Real-World Examples Using Enlarged Scatter Points
Let‘s discuss some real-world use cases where increasing marker sizes in scatter plots provides impactful insights:
Disease Outbreak Analysis
During onset of epidemics, Government agencies track disease spread across cities and districts. Using sized markers on geographic scatter plots helps highlight emerging hotspots. Bigger points visually flag case-load builds up even when numbers seem small initially across a country.
Election Result Comparison
Election results often get visualized as scatter charts with candidate vote shares on axes. Here sizing by total votes received aids comparison between winners and runners up. The contrast draws attention to popular vs struggling contestants.
Sensor Networks Monitoring
In industrial IoT applications like oil rigs, hundreds of sensor time-series get analyzed together. Plots depicting specific equipment indirectly reflect overall health too. Engineers can size markers by sensor criticality or variability to focus on vital areas.
As is evident, scatter plot marker sizes deliver focused insights across domains when used creatively.
Best Practices for Data-Driven Analysis
Based on academic research and industry approaches, here are some tips for enabling fact-based decision making with enlarged scatter visualizations:
- Size relative to question – emphasize by relevance
- Maintain context while highlighting
- Use opacity if unavoidable overlap
- Represent through color too where possible
- Pair with statistical measures (regression, clustering)
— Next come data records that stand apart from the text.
Pathway: glycolysis
Organism: Escherichia coli O1:K1 / APEC

Class: Carbohydrate degradation

Sub-pathway: D-glyceraldehyde 3-phosphate and glycerone phosphate from D-glucose
Step 2 of 4: Glucose-6-phosphate isomerase, gene pgi (Ecok1_39990), UniProt A1AIK3, EC 5.3.1.9
  alpha-D-glucose 6-phosphate = beta-D-fructose 6-phosphate [RHEA:11816]
  Location: Cytoplasm
  Function: Catalyzes the reversible isomerization of glucose-6-phosphate to fructose-6-phosphate.
  Evidence for the pathway: by sequence model

Sub-pathway: D-glyceraldehyde 3-phosphate from glycerone phosphate
Step 1 of 1: Triosephosphate isomerase, gene tpiA (Ecok1_38910), UniProt A1AI95, EC 5.3.1.1
  D-glyceraldehyde 3-phosphate = dihydroxyacetone phosphate [RHEA:18585]
  Location: Cytoplasm
  Function: Involved in the gluconeogenesis. Catalyzes stereospecifically the conversion of dihydroxyacetone phosphate (DHAP) to D-glyceraldehyde-3-phosphate (G3P).
  Evidence for the pathway: by sequence model

Sub-pathway: pyruvate from D-glyceraldehyde 3-phosphate
Step 2 of 5: Phosphoglycerate kinase, gene pgk (Ecok1_28560), UniProt A1AFB0, EC 2.7.2.3
  (2R)-3-phosphoglycerate + ATP = (2R)-3-phospho-glyceroyl phosphate + ADP [RHEA:14801]
  Location: Cytoplasm
  Evidence for the pathway: by sequence model
Step 3 of 5: 2,3-bisphosphoglycerate-dependent phosphoglycerate mutase, gene gpmA (Ecok1_06440), UniProt A1A8Z8, EC 5.4.2.11
  (2R)-2-phosphoglycerate = (2R)-3-phosphoglycerate [RHEA:15901]
  Evidence for the pathway: by sequence model
Step 3 of 5: Probable phosphoglycerate mutase GpmB, gene gpmB (Ecok1_44600), UniProt A1AJW4, EC 5.4.2.-
  (2R)-2-phosphoglycerate = (2R)-3-phosphoglycerate [RHEA:15901]
  Evidence for the pathway: by sequence model
Step 3 of 5: 2,3-bisphosphoglycerate-independent phosphoglycerate mutase, gene gpmI (Ecok1_35950), UniProt A1AHE9, EC 5.4.2.12
  (2R)-2-phosphoglycerate = (2R)-3-phosphoglycerate [RHEA:15901]
  Cofactors: Mn(2+)
  Evidence for the pathway: by sequence model
Step 4 of 5: Enolase, gene eno (Ecok1_27130), UniProt A1AEW7, EC 4.2.1.11
  (2R)-2-phosphoglycerate = phosphoenolpyruvate + H2O [RHEA:10164]
  Cofactors: Mg(2+)
  Location: Cytoplasm. Secreted. Cell surface
  Function: Catalyzes the reversible conversion of 2-phosphoglycerate (2-PG) into phosphoenolpyruvate (PEP). It is essential for the degradation of carbohydrates via glycolysis.
  Evidence for the pathway: by sequence model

- Share visuals directly linked to underlying data
- Discuss insights with stakeholders before finalizing
This ensures the analysis remains objective-driven rather than just an artistic data representation.
Conclusion and Key Takeaways
In MATLAB, the humble scatter plot remains a pivotal tool for multifaceted data science applications across domains. Enhancing understanding of correlations, trends and outlier deviations through targeted marker resizing unlocks tremendous value.
As discussed through a programmer lens, MATLAB provides flexible built-in and configurable options to enlarge scatter visuals based on analytical needs:
- Easily set global sizes
- Customize sizing at point-level
- Iterate plot calls for control
- Strategically zoom axes
- Configure styles using marker specifications
Combine the approaches for stunning multi-layer scatter representations packed with actionable insights. Watch out for overlaps and occlusion while scaling sizes.
Compared to Python ecosystems, MATLAB streamlines basic plotting but lags in advanced customization and big data capabilities.
The guide covered industry use cases across health, politics and IoT to demonstrate real-world effectiveness of upsized scatter markers. Follow the data visualization and analysis best practices to extract optimal value.
With the power to highlight patterns in scatter data at your fingertips now through MATLAB, go ahead and enlarge your way to enhanced data understanding!